Work to be completed
Search the data for "Disaccharide". Return each matching line.

**** Recorded data ****

One subsystem of AGORA2 Salmonella enterica subsp enterica serovar Enteritidis str CVM 76 3618, a genome-scale metabolic model of Salmonella enterica subsp enterica serovar Enteritidis str CVM 76 3618, version 2.01: 30 reactions and 24 genes.

reaction | equation | compartment | EC | gene rule | PMID
3-deoxy-D-manno-octulosonic-acid 8-phosphate synthease, reversible | D-Arabinose 5-phosphate + Water + Phosphoenolpyruvate <=> 3-Deoxy-D-manno-octulosonate 8-phosphate + hydrogenphosphate | cytosol | 2.5.1.55 | SEEE3618_RS33305 | -
3-deoxy-manno-octulosonate-8-phosphatase | Water + 3-Deoxy-D-manno-octulosonate 8-phosphate => 3-Deoxy-D-manno-2-octulosonate + hydrogenphosphate | cytosol | 3.1.3.45 | SEEE3618_RS26815 | -
3-deoxy-manno-octulosonate cytidylyltransferase | CTP + 3-Deoxy-D-manno-2-octulosonate => CMP-3-deoxy-D-manno-octulosonate + Diphosphate | cytosol | 2.7.7.38 | SEEE3618_RS33715 | -
3-deoxy-D-manno-octulosonic acid transferase | CMP-3-deoxy-D-manno-octulosonate + KDO-lipid IV(A) <=> CMP + proton + KDO(2)-lipid IV(A) | cytosol | 2.4.99.13 | - | -
Endotoxin Synthesis (lauroyl transferase) | Dodecanoyl-ACP (n-C12:0ACP) + KDO(2)-lipid IV(A) => acyl carrier protein + KDO(2)-lipid IV(A) with laurate | cytosol | 2.3.1.- | SEEE3618_RS41185 or SEEE3618_RS30140 or SEEE3618_RS43330 | -
Endotoxin Synthesis (myristoyl transferase) | KDO(2)-lipid IV(A) with laurate + Myristoyl-ACP (n-C14:0ACP) => acyl carrier protein + KDO(2)-lipid (A) | cytosol | 2.3.1.- | - | -
heptosyltransferase I (LPS core synthesis) | ADP-L-glycero-D-manno-heptose + KDO(2)-lipid (A) => ADP + proton + heptosyl-kdo2-lipidA | cytosol | 2.4.1.- | SEEE3618_RS33930 | -
heptosyltransferase II (LPS core synthesis) | ADP-L-glycero-D-manno-heptose + heptosyl-kdo2-lipidA => ADP + proton + heptosyl-heptosyl-kdo2-lipidA | cytosol | 2.4.1.- | SEEE3618_RS33925 | -
LPS heptose kinase I (LPS core synthesis) | ATP + heptosyl-heptosyl-kdo2-lipidA => ADP + proton + phospho-heptosyl-heptosyl-kdo2-lipidA | cytosol | 2.7.1.166 | SEEE3618_RS33975 | -
heptosyltransferase III (LPS core synthesis) | ADP-L-glycero-D-manno-heptose + phospho-heptosyl-heptosyl-kdo2-lipidA => ADP + proton + heptosyl-phospho-heptosyl-heptosyl-kdo2-lipidA | cytosol | 2.4.1.- | SEEE3618_RS33985 | -
LPS heptose kinase II (LPS core synthesis) | ATP + heptosyl-phospho-heptosyl-heptosyl-kdo2-lipidA => ADP + proton + phospho-heptosyl-phospho-heptosyl-heptosyl-kdo2-lipidA | cytosol | 2.7.1.167 | SEEE3618_RS33950 | -
3-deoxy-D-manno-octulosonic acid transferase III (LPS core biosynthesis) | CMP-3-deoxy-D-manno-octulosonate + phospho-heptosyl-phospho-heptosyl-heptosyl-kdo2-lipidA => CMP + proton + kdo-phospho-heptosyl-phospho-heptosyl-heptosyl-kdo2-lipidA | cytosol | 2.4.99.12 | SEEE3618_RS33945 | -
rhamnosyltransferase I (LPS core biosynthesis) | dTDP-L-rhamnose + kdo-phospho-heptosyl-phospho-heptosyl-heptosyl-kdo2-lipidA => dTDP + proton + inner core oligosaccharide lipid A (E coli) | cytosol | 2.4.1.- | - | -
glucosyltransferase I (LPS core synthesis) | inner core oligosaccharide lipid A (E coli) + UDPglucose => glucosyl-inner core oligosaccharide lipid A + proton + UDP | cytosol | 2.4.1.- | SEEE3618_RS33980 | -
galactosyltransferase I (LPS core synthesis) | glucosyl-inner core oligosaccharide lipid A + UDPglucose => galactosyl-glucosyl-inner core oligosaccharide lipid A + proton + UDP | cytosol | 2.4.1.- | SEEE3618_RS33965 | -
glucosyltransferase II (LPS core synthesis) | galactosyl-glucosyl-inner core oligosaccharide lipid A + UDPglucose => glucosyl-galactosyl-glucosyl-inner core oligosaccharide lipid A + proton + UDP | cytosol | 2.4.1.- | SEEE3618_RS48620 | -
glucosyltransferase III (LPS core synthesis) | glucosyl-galactosyl-glucosyl-inner core oligosaccharide lipid A + UDPglucose => glucosyl-glucosyl-galactosyl-glucosyl-inner core oligosaccharide lipid A + proton + UDP | cytosol | 2.4.1.- | - | -
heptosyltransferase IV (LPS core synthesis) | ADP-L-glycero-D-manno-heptose + glucosyl-glucosyl-galactosyl-glucosyl-inner core oligosaccharide lipid A => ADP + core oligosaccharide lipid A + proton | cytosol | 2.4.1.56 | SEEE3618_RS33940 | -
3-deoxy-D-manno-octulosonic acid transferase | CMP-3-deoxy-D-manno-octulosonate + 2,3,23-Tetrakis(beta-hydroxymyristoyl)-D-glucosaminyl-1,6-beta-D-glucosamine 1,4-bisphosphate => CMP + proton + KDO-lipid IV(A) | cytosol | 2.4.99.12 | - | -
sedoheptulose 7-phosphate isomerase (reversible) | Sedoheptulose 7-phosphate <=> D-Glycero-D-manno-heptose 7-phosphate | cytosol | 5.3.1.- | - | -
D-glycero-D-manno-heptose 7-phosphate kinase | ATP + D-Glycero-D-manno-heptose 7-phosphate => ADP + D-Glycero-D-manno-heptose 1,7-bisphosphate + proton | cytosol | 2.7.1.167, 2.7.7.70 | - | -
D-glycero-D-manno-heptose 1,7-bisphosphate phosphatase | D-Glycero-D-manno-heptose 1,7-bisphosphate + Water => D-Glycero-D-manno-heptose 1-phosphate + hydrogenphosphate | cytosol | 3.1.3.82, 3.1.3.83 | SEEE3618_RS43000 | -
D-glycero-D-manno-hepose 1-phosphate adenyltransferase | ATP + D-Glycero-D-manno-heptose 1-phosphate + proton => ADP-D-glycero-D-manno-heptose + Diphosphate | cytosol | 2.7.1.167, 2.7.7.70 | - | -
ADP-D-glycero-D-manno-heptose epimerase | ADP-D-glycero-D-manno-heptose => ADP-L-glycero-D-manno-heptose | cytosol | 5.1.3.20 | SEEE3618_RS33920 | -
dTDP-4-dehydrorhamnose reductase, reversible | dTDP-4-dehydro-6-deoxy-L-mannose(2-) + proton + Nicotinamide adenine dinucleotide phosphate - reduced <=> dTDP-L-rhamnose + Nicotinamide adenine dinucleotide phosphate | cytosol | 1.1.1.133 | SEEE3618_RS41975 | -
UDP-3-O-acetylglucosamine deacetylase | Water + UDP-3-O-(3-hydroxytetradecanoyl)-N-acetylglucosamine => Acetate + UDP-3-O-(3-hydroxytetradecanoyl)-D-glucosamine | cytosol | 3.5.1.108 | SEEE3618_RS27800 | -
UDP-3-O-(3-hydroxymyristoyl)glucosamine acyltransferase | (R)-3-Hydroxytetradecanoyl-[acyl-carrier protein] + UDP-3-O-(3-hydroxytetradecanoyl)-D-glucosamine => acyl carrier protein + proton + UDP-2,3-bis(3-hydroxytetradecanoyl)glucosamine | cytosol | 2.3.1.191 | SEEE3618_RS42890 | -
Lipid A disaccaride synthase | 2,3-Bis(3-hydroxytetradecanoyl)-beta-D-glucosaminyl 1-phosphate + UDP-2,3-bis(3-hydroxytetradecanoyl)glucosamine => proton + Lipid A Disaccharide + UDP | cytosol | 2.4.1.182 | SEEE3618_RS42905 | -
Tetraacyldisaccharide 4kinase | ATP + Lipid A Disaccharide => ADP + proton + 2,3,23-Tetrakis(beta-hydroxymyristoyl)-D-glucosaminyl-1,6-beta-D-glucosamine 1,4-bisphosphate | cytosol | 2.7.1.130 | SEEE3618_RS33730 | -
UDP-sugar hydrolase | Water + UDP-2,3-bis(3-hydroxytetradecanoyl)glucosamine => 2 proton + 2,3-Bis(3-hydroxytetradecanoyl)-beta-D-glucosaminyl 1-phosphate + UMP | cytosol | 3.6.1.45 | SEEE3618_RS45170 | -

Subsystem: Lipopolysaccharide biosynthesis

****

Result of this exercise
Lipid A disaccaride synthase | 2,3-Bis(3-hydroxytetradecanoyl)-beta-D-glucosaminyl 1-phosphate + UDP-2,3-bis(3-hydroxytetradecanoyl)glucosamine => proton + Lipid A Disaccharide + UDP | cytosol | 2.4.1.182 | SEEE3618_RS42905 | -
Tetraacyldisaccharide 4kinase | ATP + Lipid A Disaccharide => ADP + proton + 2,3,23-Tetrakis(beta-hydroxymyristoyl)-D-glucosaminyl-1,6-beta-D-glucosamine 1,4-bisphosphate | cytosol | 2.7.1.130 | SEEE3618_RS33730 | -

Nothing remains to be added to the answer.